NVIDIA GeForce GTX 590: Dual GF110s, One PCB


The GeForce GTX 590 Exposed

We’ll discuss many of the GeForce GTX 590’s features and specifications here, but before we do, NVIDIA has provided a simple animation that does a great job pointing out a few of the card’s high-level features. Take a look:


Animated Tour Of The GeForce GTX 590--Give It A Minute To Load.
 

Now that you are intimately familiar with the GeForce GTX 590, let’s get down to the nitty gritty. As we’ve mentioned, the GTX 590 is powered by a pair of GF110 GPUs, each with 512 CUDA cores (1024 total), 64 texture units (128 total), 48 ROPs (96 total), and 768KB of L2 (1536KB total). A 384-bit memory interface links the GPUs to 1536MB of GDDR memory (3072MB total).  In light of those specifications, the GeForce GTX 590 is most similar to a GeForce GTX 580 SLI configuration on a single PCB—which happens to be 11” long.

However, to keep power consumption and heat in-line, NVIDIA had to reduce the frequencies of the GPU and memory on the GTX 590. Whereas the GPU on the GeForce GTX 580 hums along at 772MHz with 1002MHz (4008MHz effective data rate) memory, the reference specifications call for the GPUs on the GeForce GTX 590 to be clocked at 607MHz with 853MHz (3414MHz effective data rate) memory. At those clocks, the bilinear texturing fillrate per GPU on the GTX 590 is 38.85 GigaTexels/sec and memory bandwidth is 163.9GB/s, down from 49.4 GigaTexels/sec and 192.4GB/s on the GeForce GTX 580. Of course, the aggregate peak fillrate and memory bandwidth of the GeForce GTX 590 will be higher than the 580, but due to the lower clocks performance will not match a pair of GTX 580 cards running in SLI mode. At its reference frequencies, the GTX 590 has a TDP of 365W, and cards require a pair of 8-pin supplemental PCI Express power feeds.

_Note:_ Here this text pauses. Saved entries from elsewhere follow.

# Other types of O-glycan biosynthesis - Chamaea fasciata (wrentit)
KEGG pathway cfai00514
Organism: Chamaea fasciata (wrentit) (Eukaryotes > Animals > Birds > Passeriformes)
Only part of this genome's gene assignments is listed here.
Class: Metabolism > Glycan biosynthesis and metabolism

[Reactions]
- UDP-alpha-D-galactose + Procollagen 5-hydroxy-L-lysine <=> UDP + 5-(D-Galactosyloxy)-L-lysine-procollagen (R03380, EC 2.4.1.50). Catalysed by collagen beta-1,O-galactosyltransferase: COLGALT2 (136294474), 136305720, 136305849.
- UDP-D-galactose + Tn antigen <=> UDP + Thomsen-Friedenreich antigen (R05908, EC 2.4.1.122). Catalysed by glycoprotein-N-acetylgalactosamine 3-beta-galactosyltransferase: C1GALT1 (136297217).
- Dolichyl phosphate D-mannose + [Protein]-L-serine <=> Dolichyl phosphate + G13027 (R07620, EC 2.4.1.109). Catalysed by dolichyl-phosphate-mannose-protein mannosyltransferase: POMT2 (136292616), POMT1 (136299416).
- GDP-L-fucose + [Protein]-L-serine <=> GDP + G13052 (R09295, EC 2.4.1.221). Catalysed by peptide-O-fucosyltransferase: POFUT2 (136293062), POFUT1 (136298172).
- UDP-N-acetyl-D-glucosamine + G13052 <=> UDP + G13053 (R09296, EC 2.4.1.222). Catalysed by fringe: MFNG (136289856), LFNG (136297618), RFNG (136299324).
- CMP-N-acetylneuraminate + G13054 <=> CMP + G05914 (R09297, EC 2.4.3.6). Catalysed by N-acetyllactosaminide alpha-2,3-sialyltransferase (sialyltransferase 6): ST3GAL3 (136294677).
- CMP-N-acetylneuraminate + G13054 <=> CMP + G10982 (R09298, EC 2.4.3.1). Catalysed by beta-galactoside alpha-2,6-sialyltransferase (sialyltransferase 2): ST6GAL2 (136285465).
- UDP-D-galactose + G13053 <=> UDP + G13054 (R09299, EC 2.4.1.-). Catalysed by beta-1,4-galactosyltransferase 1: B4GALT1 (136288402); beta-1,4-galactosyltransferase 2: B4GALT2 (136294684); beta-1,4-galactosyltransferase 3: 136284842.
- UDP-N-acetyl-D-glucosamine + [Protein]-L-serine <=> UDP + G12573 (R09304, EC 2.4.1.255). Catalysed by protein O-GlcNAc transferase: OGT (136300358); EGF domain-specific O-GlcNAc transferase: EOGT (136296282).
- UDP-D-glucose + [Protein]-L-serine <=> UDP + G13051 (R09315, EC 2.4.1.376). Catalysed by EGF-domain serine glucosyl/xylosyltransferase: POGLUT1 (136304766).
- UDP-D-glucose + G13052 <=> UDP + G10981 (R09316, EC 2.4.1.-). Catalysed by UDP-glucose:O-linked fucose beta-1,3-glucosyltransferase: B3GLCT (136285162).
- UDP-D-xylose + G03532 <=> UDP + G10913 (R12637, EC 2.4.2.62). Catalysed by xylosyl alpha-1,3-xylosyltransferase: XXYLT1 (136295064).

The NVIDIA GeForce GTX 590 Full Monty

In addition to designing an ultra-complex dual-GPU graphics card with larger GPUs and a wider interface to memory on a PCB that’s over an inch shorter than the Radeon HD 6900, NVIDIA put a lot of effort into designing the cooling hardware on the GTX 590. Along with the GPUs and memory, the GeForce GTX 590 PCB features four display outputs, three dual-link DVIs and a mini-DP port. This output configuration gives the GeForce GTX 590 the ability to run a triple-monitor 3D Surround setup from a single card.


 
GeForce GTX 590 Vapor Chambers and Fan Shroud

Cooling the GeForce GTX 590 is a single, center-mounted fan that directs air through a pair of vapor-chambers affixed to each GPU. There are also a few heat-plates employed, a longer one on the front that covers the RAM, PCIe switch, and power regulators, and a couple of smaller ones on the backside of the PCB, behind each GPU. Sleek fan shroud covers the entire apparatus, and also sports a lighted GeForce logo by the power connectors. We should also point out that the lighted GeForce logo isn’t just for looks. If there are any power-related problems, the logo will blink to let users know their cards aren’t getting enough juice.